▶ _What the task requires_: From the line containing "- 2-Oxoglutarate +" down to the last line of the records below, restate each line word for word and leave out the rest.

(Collected data)

iCN718 strain model 470.1866: beta-Alanine metabolism
Organism: Acinetobacter baumannii strain 470.1866
5 reactions and 7 genes.

- Beta-Aminopropion aldehyde + H2O + NAD+ → Beta-Alanine + 2 H+ + NADH in the cytosol. Beta-Aminopropion aldehyde NAD+ oxidoreductase, encoded by ABAYE1028 or ABAYE1460 or ABAYE2333 or ABAYE2837.
- Beta-Alanine + Pyruvate ⇌ L-Alanine + Malonate semialdehyde in the cytosol. B alanine pyruvate aminotransferase (EC 2.6.1.18), encoded by ABAYE1295.
- 2-Oxoglutarate + Beta-Alanine ⇌ L-Glutamate + All-trans-Octaprenyl diphosphate in the cytosol. ALAB, no gene assigned.
- L-Aspartate + H+ → Beta-Alanine + CO2 in the cytosol. Aspartate 1-decarboxylase (EC 4.1.1.11, 4.1.1.15), encoded by ABAYE2984.
- 1 3 Diaminopropane + O2 ⇌ 3 Aminopropanal + Hydrogen peroxide + Ammonium in the cytosol. CAO, encoded by tynA [ABAYE1710].

Genes: ABAYE1028, ABAYE1460, ABAYE2333, ABAYE2837, ABAYE1295, ABAYE2984, tynA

▶ _The completed task_:
- 2-Oxoglutarate + Beta-Alanine ⇌ L-Glutamate + All-trans-Octaprenyl diphosphate in the cytosol. ALAB, no gene assigned.
- L-Aspartate + H+ → Beta-Alanine + CO2 in the cytosol. Aspartate 1-decarboxylase (EC 4.1.1.11, 4.1.1.15), encoded by ABAYE2984.
- 1 3 Diaminopropane + O2 ⇌ 3 Aminopropanal + Hydrogen peroxide + Ammonium in the cytosol. CAO, encoded by tynA [ABAYE1710].

Genes: ABAYE1028, ABAYE1460, ABAYE2333, ABAYE2837, ABAYE1295, ABAYE2984, tynA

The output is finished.